* **Exercise details**
The answer must be the full listing, retyped exactly.

* **Data for this exercise**

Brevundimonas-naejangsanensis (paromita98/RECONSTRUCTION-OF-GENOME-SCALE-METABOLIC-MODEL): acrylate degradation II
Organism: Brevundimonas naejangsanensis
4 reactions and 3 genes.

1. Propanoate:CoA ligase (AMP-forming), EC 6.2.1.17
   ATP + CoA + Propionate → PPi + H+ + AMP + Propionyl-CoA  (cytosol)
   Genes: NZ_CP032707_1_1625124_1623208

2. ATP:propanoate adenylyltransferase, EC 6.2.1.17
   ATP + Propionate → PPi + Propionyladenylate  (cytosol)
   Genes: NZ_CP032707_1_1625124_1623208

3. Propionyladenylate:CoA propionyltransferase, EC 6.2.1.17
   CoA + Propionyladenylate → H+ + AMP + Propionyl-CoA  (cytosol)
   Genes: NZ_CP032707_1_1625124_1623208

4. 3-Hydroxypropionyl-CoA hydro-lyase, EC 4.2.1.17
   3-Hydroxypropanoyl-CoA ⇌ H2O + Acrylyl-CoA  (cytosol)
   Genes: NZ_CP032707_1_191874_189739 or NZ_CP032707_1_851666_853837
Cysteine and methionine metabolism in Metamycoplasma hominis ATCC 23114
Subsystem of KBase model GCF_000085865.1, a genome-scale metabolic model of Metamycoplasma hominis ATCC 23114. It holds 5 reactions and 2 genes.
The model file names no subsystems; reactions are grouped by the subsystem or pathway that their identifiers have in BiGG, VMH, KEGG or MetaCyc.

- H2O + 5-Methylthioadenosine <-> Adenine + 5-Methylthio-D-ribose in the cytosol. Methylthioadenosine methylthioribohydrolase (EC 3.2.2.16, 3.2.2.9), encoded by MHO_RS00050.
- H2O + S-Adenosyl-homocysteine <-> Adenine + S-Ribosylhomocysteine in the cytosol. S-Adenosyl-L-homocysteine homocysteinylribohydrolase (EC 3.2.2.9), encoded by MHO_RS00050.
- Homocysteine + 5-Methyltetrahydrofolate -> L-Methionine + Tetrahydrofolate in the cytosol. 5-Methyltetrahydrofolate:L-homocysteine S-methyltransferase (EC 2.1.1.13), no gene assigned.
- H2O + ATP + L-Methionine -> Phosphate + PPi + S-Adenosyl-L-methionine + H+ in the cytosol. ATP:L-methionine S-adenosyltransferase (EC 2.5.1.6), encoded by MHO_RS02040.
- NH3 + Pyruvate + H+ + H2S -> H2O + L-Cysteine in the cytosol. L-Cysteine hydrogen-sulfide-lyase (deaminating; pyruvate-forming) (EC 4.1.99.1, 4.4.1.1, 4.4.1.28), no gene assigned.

* **Response below**
Brevundimonas-naejangsanensis (paromita98/RECONSTRUCTION-OF-GENOME-SCALE-METABOLIC-MODEL): acrylate degradation II
Organism: Brevundimonas naejangsanensis
4 reactions and 3 genes.

1. Propanoate:CoA ligase (AMP-forming), EC 6.2.1.17
   ATP + CoA + Propionate → PPi + H+ + AMP + Propionyl-CoA  (cytosol)
   Genes: NZ_CP032707_1_1625124_1623208

2. ATP:propanoate adenylyltransferase, EC 6.2.1.17
   ATP + Propionate → PPi + Propionyladenylate  (cytosol)
   Genes: NZ_CP032707_1_1625124_1623208

3. Propionyladenylate:CoA propionyltransferase, EC 6.2.1.17
   CoA + Propionyladenylate → H+ + AMP + Propionyl-CoA  (cytosol)
   Genes: NZ_CP032707_1_1625124_1623208

4. 3-Hydroxypropionyl-CoA hydro-lyase, EC 4.2.1.17
   3-Hydroxypropanoyl-CoA ⇌ H2O + Acrylyl-CoA  (cytosol)
   Genes: NZ_CP032707_1_191874_189739 or NZ_CP032707_1_851666_853837
Cysteine and methionine metabolism in Metamycoplasma hominis ATCC 23114
Subsystem of KBase model GCF_000085865.1, a genome-scale metabolic model of Metamycoplasma hominis ATCC 23114. It holds 5 reactions and 2 genes.
The model file names no subsystems; reactions are grouped by the subsystem or pathway that their identifiers have in BiGG, VMH, KEGG or MetaCyc.

- H2O + 5-Methylthioadenosine <-> Adenine + 5-Methylthio-D-ribose in the cytosol. Methylthioadenosine methylthioribohydrolase (EC 3.2.2.16, 3.2.2.9), encoded by MHO_RS00050.
- H2O + S-Adenosyl-homocysteine <-> Adenine + S-Ribosylhomocysteine in the cytosol. S-Adenosyl-L-homocysteine homocysteinylribohydrolase (EC 3.2.2.9), encoded by MHO_RS00050.
- Homocysteine + 5-Methyltetrahydrofolate -> L-Methionine + Tetrahydrofolate in the cytosol. 5-Methyltetrahydrofolate:L-homocysteine S-methyltransferase (EC 2.1.1.13), no gene assigned.
- H2O + ATP + L-Methionine -> Phosphate + PPi + S-Adenosyl-L-methionine + H+ in the cytosol. ATP:L-methionine S-adenosyltransferase (EC 2.5.1.6), encoded by MHO_RS02040.
- NH3 + Pyruvate + H+ + H2S -> H2O + L-Cysteine in the cytosol. L-Cysteine hydrogen-sulfide-lyase (deaminating; pyruvate-forming) (EC 4.1.99.1, 4.4.1.1, 4.4.1.28), no gene assigned.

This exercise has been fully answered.